TODAY. Woke at 3:36 a.m. When that happens, lately more often than not, I wonder in my semi-conscious state, what reason is behind my waking. Is it that I woke myself by rolling over? Could it be that I’ve been wakened so that I can contemplate the day ahead? Am I called to pray? In this case, awakened on this particular morning, I knew I certainly had much to contemplate and more than enough to approach with prayer. TODAY marks one more week before my daughter’s date with an operating room at MD Anderson Cancer Center in Houston, TX. One more week until we, her husband, her parents, and her sister will be there waiting, waiting, waiting, to hear the doctor’s words as he exits the OR and tells us what he found. One more week until the baby I birthed 36 years ago knows for sure that her cancer is contained, that it will not interfere with her mothering of the babies she’s birthed in her adult life, those that she now holds most dear to her. One more week to worry, to dread all things connected to surgery, to fear hearing the wrong news, to hope and pray of hearing the right news. One more week from today.

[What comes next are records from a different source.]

Pathway: D-alanine biosynthesis
Organism: Levilactobacillus brevis (strain ATCC 367 / BCRC 12310 / CIP 105137 / JCM 1170 / LMG 11437 / NCIMB 947 / NCTC 947) (Lactobacillus brevis)

Class: Amino-acid biosynthesis

Sub-pathway: D-alanine from L-alanine
Step 1 of 1: Alanine racemase, gene alr (LVIS_0508), UniProt Q03T06, EC 5.1.1.1
  L-alanine = D-alanine [RHEA:20249]
  Cofactors: pyridoxal 5'-phosphate
  Evidence for the pathway: by sequence model
Organism: Methanospirillum hungatei JF-1 (strain ATCC 27890 / DSM 864 / NBRC 100397 / JF-1)

Sub-pathway: L-valine from pyruvate
Step 2 of 4: Ketol-acid reductoisomerase (NADP(+)), gene ilvC (Mhun_1245), UniProt Q2FM37, EC 1.1.1.86
  (2R)-2,3-dihydroxy-3-methylbutanoate + NADP(+) = (2S)-2-acetolactate + NADPH + H(+) [RHEA:22068]
  (2R,3R)-2,3-dihydroxy-3-methylpentanoate + NADP(+) = (S)-2-ethyl-2-hydroxy-3-oxobutanoate + NADPH + H(+) [RHEA:13493]
  Cofactors: Mg(2+)
  Function: Involved in the biosynthesis of branched-chain amino acids (BCAA). Catalyzes an alkyl-migration followed by a ketol-acid reduction of (S)-2-acetolactate (S2AL) to yield (R)-2,3-dihydroxy-isovalerate. In the isomerase reaction, S2AL is rearranged via a Mg-dependent methyl migration to produce 3-hydroxy-3-methyl-2-ketobutyrate (HMKB). In the reductase reaction, this 2-ketoacid undergoes a metal-dependent reduction by NADPH to yield (R)-2,3-dihydroxy-isovalerate.
  Evidence for the pathway: by sequence model
Step 3 of 4: Dihydroxy-acid dehydratase, gene ilvD (Mhun_0139), UniProt Q2FMZ1, EC 4.2.1.9
  (2R)-2,3-dihydroxy-3-methylbutanoate => 3-methyl-2-oxobutanoate + H2O [RHEA:24809]
  (2R,3R)-2,3-dihydroxy-3-methylpentanoate => (S)-3-methyl-2-oxopentanoate + H2O [RHEA:27694]
  Cofactors: [2Fe-2S] cluster, Mg(2+)
  Function: Functions in the biosynthesis of branched-chain amino acids. Catalyzes the dehydration of (2R,3R)-2,3-dihydroxy-3-methylpentanoate (2,3-dihydroxy-3-methylvalerate) into 2-oxo-3-methylpentanoate (2-oxo-3-methylvalerate) and of (2R)-2,3-dihydroxy-3-methylbutanoate (2,3-dihydroxyisovalerate) into 2-oxo-3-methylbutanoate (2-oxoisovalerate), the penultimate precursor to L-isoleucine and L-valine, respectively.
  Evidence for the pathway: by sequence model

Pathway: L-valine biosynthesis (amino-acid biosynthesis) in Methanospirillum hungatei JF-1 (strain ATCC 27890 / DSM 864 / NBRC 100397 / JF-1).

TODAY. My sister wakes to start a new chemo regimen necessitated because her body has rebelled against the original therapy prescribed by her oncologist. Yes, my sister and my daughter both have cancer at this moment in time, this blink in our universe, which is much shorter than how this particular blink in our family feels. Today my sister will have yet another needle feed her body life-saving chemicals that just happen to make her life sometimes not worth living. In this case, the cure really does appear to be worse than the disease, although logically we all know better.
TODAY. Seven days left to be ready to face my daughter’s surgery, put on my best mom face, the one that has comforted her all of her life and will comfort her in this, her hardest obstacle she faces so far. May I wear the face she needs to see, say the words she needs to hear, and be the mother once more she will require (even though as an adult she feels so much more independent). After her surgery, once released from the hospital, she’ll come to us to recover while her husband flies back to Malaysia (where they presently reside) to his job, but more importantly to their two oldest children who need at least one parent with them as they experience their children’s understanding as to what is happening with their mommy and why she can’t be with them.

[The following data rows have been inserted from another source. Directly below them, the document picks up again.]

Organism: Bartonella quintana (strain Toulouse) (Rochalimaea quintana)

Sub-pathway: glycine from L-serine
Step 1 of 1: Serine hydroxymethyltransferase, gene glyA (BQ05390), UniProt Q6G009, EC 2.1.2.1
  (6R)-5,10-methylene-5,6,7,8-tetrahydrofolate + glycine + H2O = (6S)-5,6,7,8-tetrahydrofolate + L-serine [RHEA:15481]
  Cofactors: pyridoxal 5'-phosphate
  Location: Cytoplasm
  Function: Catalyzes the reversible interconversion of serine and glycine with tetrahydrofolate (THF) serving as the one-carbon carrier. This reaction serves as the major source of one-carbon groups required for the biosynthesis of purines, thymidylate, methionine, and other important biomolecules. Also exhibits THF-independent aldolase activity toward beta-hydroxyamino acids, producing glycine and aldehydes, via a retro-aldol mechanism.
  Evidence for the pathway: by sequence model

Pathway: glycine biosynthesis (amino-acid biosynthesis) in Bartonella quintana (strain Toulouse) (Rochalimaea quintana).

Once again in my life I wish I could be in two places at one time. Is there anyone who hasn’t wished that at least once? How I wish I would be here with my daughter and yet there with my grandchildren. Good that I realize that though I can’t manage quite a feat, our God can manage that and so much more. Our God can watch over my daughter, be near her (and all of us) through her entire ordeal at MD Anderson, carry her into the operating room, guide her surgeon’s hands, and even read the results of her pathology tests with the specialist who will physically hold the reports in his hands. Our God already has next week handled. He already knows those days that we can only this morning imagine. He can be with my grandchildren in Malaysia, too, comforting their children’s hearts, filling the emptiness that is the place where their mommy belongs, until He sends her home so that she can fill it once again.
Our God is with my sister during her chemo (another case of my wishing to be two places at once), guiding those that administer her treatment, and in the days following it when she experiences the weakness, the dehydration, and other side effects, He invites her to lean on Him in the darkest moments. That last part is something I must remind myself to do each and every day, I who read morning devotionals, pray regularly, believe that I trust in God, that I trust my loved ones to Him. Still, I must remind myself to lean on Him in my darkest moments, to bring my fears to Him, and to let Him still my internal chaos.
This morning I will quote the Psalmist who wrote, “This is the day the Lord has made. We will rejoice and be glad in it.” Psalm 118:24. May I remember to quote it as my daughter is taken into surgery next week, as my sister faces down her illness, and as any and all of us think certain days can’t be faced at all.
God is good. All the time. Just because we don’t understand His ways can never change that fact.